While two students sat up front in the cab of the truck with a student aide driving, the other three were forced to ride in back — including one teen who tied himself down with a scarf to keep from bouncing around like a pinball.

“I thought the trip was very dangerous,” said one of the teens, who like most kids at Multicultural HS is a recently arrived Spanish speaker. “In the back, there [were no seat belts] for us.
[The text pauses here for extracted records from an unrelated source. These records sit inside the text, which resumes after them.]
214. rxn05778, EC 1.4.1.1, 1.4.1.2, 1.4.1.3, 1.4.1.4, 1.4.1.5, 1.4.1.7, 1.4.1.8, 1.4.1.9, 1.4.1.10, 1.4.1.12, 1.4.1.15, 1.4.1.19, 1.4.1.20
   NADH + NH3 + 2-Oxo acid -> H2O + NAD + alpha-Amino acid  (cytosol)

215. rxn05779, EC 1.4.1.1, 1.4.1.2, 1.4.1.3, 1.4.1.4, 1.4.1.5, 1.4.1.7, 1.4.1.8, 1.4.1.9, 1.4.1.10, 1.4.1.12, 1.4.1.15, 1.4.1.19, 1.4.1.20
   NADPH + NH3 + 2-Oxo acid -> H2O + NADP + alpha-Amino acid  (cytosol)

216. 2,3-Dimethylmalate pyruvate-lyase, EC 4.1.3.32
   (2R,3S)-2,3-Dimethylmalate -> Pyruvate + Propionate  (cytosol)

217. acyl-[acyl-carrier-protein]:NAD+ oxidoreductase, EC 1.3.1.9
   NADH + H+ + trans-2,3-Dehydroacyl-[acyl-carrier protein] -> NAD + Acyl-[acyl-carrier protein]  (cytosol)

218. NADH:ubiquinone oxidoreductase, EC 1.6.5.3
   NADH + H+ + Q -> NAD + QH2  (cytosol)

219. Haloacetate halidohydrolase, EC 3.8.1.3
   H2O + Haloacetate <-> H+ + Glycolate + Halide  (cytosol)

220. rxn06285, EC 2.1.1.72
   S-Adenosyl-L-methionine + DNA adenine -> S-Adenosyl-homocysteine + H+ + DNA 6-methylaminopurine  (cytosol)

221. alpha-L-fucoside fucohydrolase, EC 3.2.1.51
   H2O + alpha-L-Fucoside -> Alcohol + L-Fucose  (cytosol)

222. (3R)-3-Hydroxyacyl-CoA hydro-lyase, EC 4.2.1.17
   (R)-3-Hydroxyacyl-CoA <-> H2O + cis-2,3-Dehydroacyl-CoA  (cytosol)

223. 5,10-Methylenetetrahydrofolate:tRNA-UpsiC, EC 2.1.1.74
   5-10-Methylenetetrahydrofolate + FADH2 + tRNA UpsiC -> FAD + Tetrahydrofolate + tRNA TpsiC  (cytosol)

224. TMDSf, EC 2.1.1.45
   5-10-Methylenetetrahydrofolate + dUMP + FMNH2 <-> FMN + Tetrahydrofolate + dTMP  (cytosol)

225. tRNA-guanine:queuine tRNA-ribosyltransferase, EC 2.4.2.29
   Base Q + tRNA guanine -> H+ + Guanine + tRNA queuine  (cytosol)

226. Aminoacyl-tRNA aminoacylhydrolase, EC 3.1.1.29
   H2O + N-Substituted aminoacyl-tRNA -> H+ + tRNA + N-Substituted amino acid  (cytosol)

227. D-Galactosyl-N-acetyl-D-galactosaminyl-(N-acetylneuraminyl)-D-, EC 3.2.1.23
   H2O + GM1 -> Galactose + GM2  (cytosol)

228. Cyanoglycoside glucohydrolase, EC 3.2.1.21
   H2O + Cyanoglycoside -> D-Glucose + Cyanohydrin  (cytosol)

229. rxn06889, EC 1.1.1.1
   cis-3-Chloro-2-propene-1-ol -> 2 H+ + cis-3-Chloroallyl aldehyde  (cytosol)

230. Formyl-L-methionyl peptide amidohydrolase, EC 3.5.1.88
   H2O + Formyl-L-methionyl peptide <-> Formate + H+ + Methionyl peptide  (cytosol)

231. rubredoxin:superoxide oxidoreductase, EC 1.15.1.2
   2 H+ + O2- + Reduced rubredoxin <-> H2O2 + Oxidized rubredoxin  (cytosol)

232. N-carbamoyl-L-amino acid amidohydrolase, EC 3.5.1.87
   H2O + H+ + N-Carbamoyl-L-amino acid <-> CO2 + NH3 + L-Amino acid  (cytosol)

233. rxn07056, EC 3.5.1.1, 3.5.1.2, 3.5.1.3, 3.5.1.4, 3.5.1.5, 3.5.1.6, 3.5.1.12, 3.5.1.19, 3.5.1.20, 3.5.1.29, 3.5.1.30, 3.5.1.35, 3.5.1.38, 3.5.1.42, 3.5.1.43, 3.5.1.44
   H2O + Amide -> NH3 + Carboxylic acid  (cytosol)

234. rxn07059, EC 3.5.3.5, 3.5.3.6, 3.5.3.9, 3.5.3.12, 3.5.3.13
   NH3 + Amide -> H2O + H+ + Amidines  (cytosol)

235. alpha-D-glucuronate:N-acetyl-beta-D-galactosaminyl-(1->4)-beta-D-, EC 2.4.1.226
   UDPglucuronate + N-Acetyl-beta-D-galactosaminyl-(1->4)-beta-D- glucuronosylproteoglycan <-> UDP + beta-D-Glucuronosyl-(1->3)-N-acetyl-beta-D-galactosaminyl-(1->4)- beta-D-glucuronosylproteoglycan  (cytosol)

236. NADH:quinone oxidoreductase, EC 1.6.5.2
   NADH + H+ + Chinone -> NAD + Quinol  (cytosol)

237. rxn07846, EC 4.6.1.-
   2 GTP <-> 2 PPi + cdiGMP  (cytosol)

238. 3-oxoacyl-[acyl-carrier-protein] reductase (n-C12:1), EC 1.1.1.100
   NADPH + H+ + 3-oxo-cis-dodec-5-enoyl-[acyl-carrier protein] -> NADP + (R)-3-hydroxy-cis-dodec-5-enoyl-[acyl-carrier protein]  (cytosol)

239. 3-oxoacyl-[acyl-carrier-protein] reductase (n-C14:1), EC 1.1.1.100
   NADPH + H+ + 3-oxo-cis-myristol-7-eoyl-[acyl-carrier protein] -> NADP + (R)-3-hydroxy-cis-myristol-7-eoyl-[acyl-carrier protein]  (cytosol)

240. 3-oxoacyl-[acyl-carrier-protein] reductase (n-C16:1), EC 1.1.1.100
   NADPH + H+ + 3-oxo-cis-palm-9-eoyl-[acyl-carrier protein] -> NADP + (R)-3-hydroxy-cis-palm-9-eoyl-[acyl-carrier protein]  (cytosol)

241. 3-oxoacyl-[acyl-carrier-protein] reductase (n-C18:0), EC 1.1.1.100
   NADPH + H+ + 3-Oxooctadecanoyl-[acyl-carrier protein] -> NADP + R-3-Hydroxyoctadecanoyl-acyl-carrierprotein-  (cytosol)

242. 3-oxoacyl-[acyl-carrier-protein] reductase (n-C18:1), EC 1.1.1.100
   NADPH + H+ + 3-oxo-cis-vacc-11-enoyl-[acyl-carrier protein] -> NADP + (R)-3-hydroxy-cis-vacc-11-enoyl-[acyl-carrier protein]  (cytosol)

243. 3-oxoacyl-[acyl-carrier-protein] reductase (n-C4:0), EC 1.1.1.100
   NADPH + H+ + Acetoacetyl-ACP -> NADP + (R)-3-Hydroxyacyl-[acyl-carrier protein]  (cytosol)

244. arsenate reductase, EC 1.20.4.1
   2 GSH + 2 H+ + Arsenate <-> H2O + Oxidized glutathione + Arsenite  (cytosol)

245. Biotin synthase, EC 2.8.1.6
   S-Adenosyl-L-methionine + S + Dethiobiotin -> L-Methionine + H+ + BIOT + 5'-Deoxyadenosine  (cytosol)

246. diacylglycerol kinase (n-C12:0), EC 2.7.1.107
   ATP + 1,2-Diacyl-sn-glycerol didodecanoyl -> ADP + 1,2-didodecanoyl-sn-glycerol 3-phosphate  (cytosol)

247. diacylglycerol kinase (n-C14:0), EC 2.7.1.107
   ATP + 1,2-Diacyl-sn-glycerol ditetradecanoyl -> ADP + 1,2-ditetradecanoyl-sn-glycerol 3-phosphate  (cytosol)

If I had known that ahead of time, I wouldn’t have gone.”

No permission slips were filled out by parents for the unscheduled trip, teachers said.

The student, who did not want to be identified for fear of retribution, said he stepped up when Liciaga was seeking volunteers because he likes to help out and because he assumed the errand wouldn’t take long.

Instead, he and the four other students left the school before 10 a.m. on Dec. 14, hauled more than a dozen heavy cabinets into the truck and returned to the school after 3 p.m.

After they had unloaded all the cargo on the third floor of the school, Liciaga thanked them by giving them tacos.

A city Department of Education spokeswoman told The Post that Liciaga had been reprimanded.

“The allegation regarding the furniture was substantiated, and the principal received a letter of reprimand,” the rep said.

But an education source expressed outrage over what he saw as a slap on the wrist.

“A letter of reprimand is an outrageously light punishment for such an egregious breach of parents’ trust,” he said.

“I . . . wonder whether the same standard of justice would have been applied had their [officials’] children been the ones sent out in the back of that cold, dark and uninsured U-Haul truck.”

Teachers at the school said such treatment of students was par for the course for Liciaga.

They cited an incident in which Liciaga allegedly warned students who had been involved in a cafeteria fight that immigration officials would be called.

Most of the kids at the school, like Liciaga, are Dominican immigrants.

The DOE is investigating the allegation.

Asked outside her Bronx home about the incidents, Liciaga said only, “Many of these issues are under investigation, so I cannot comment on it.”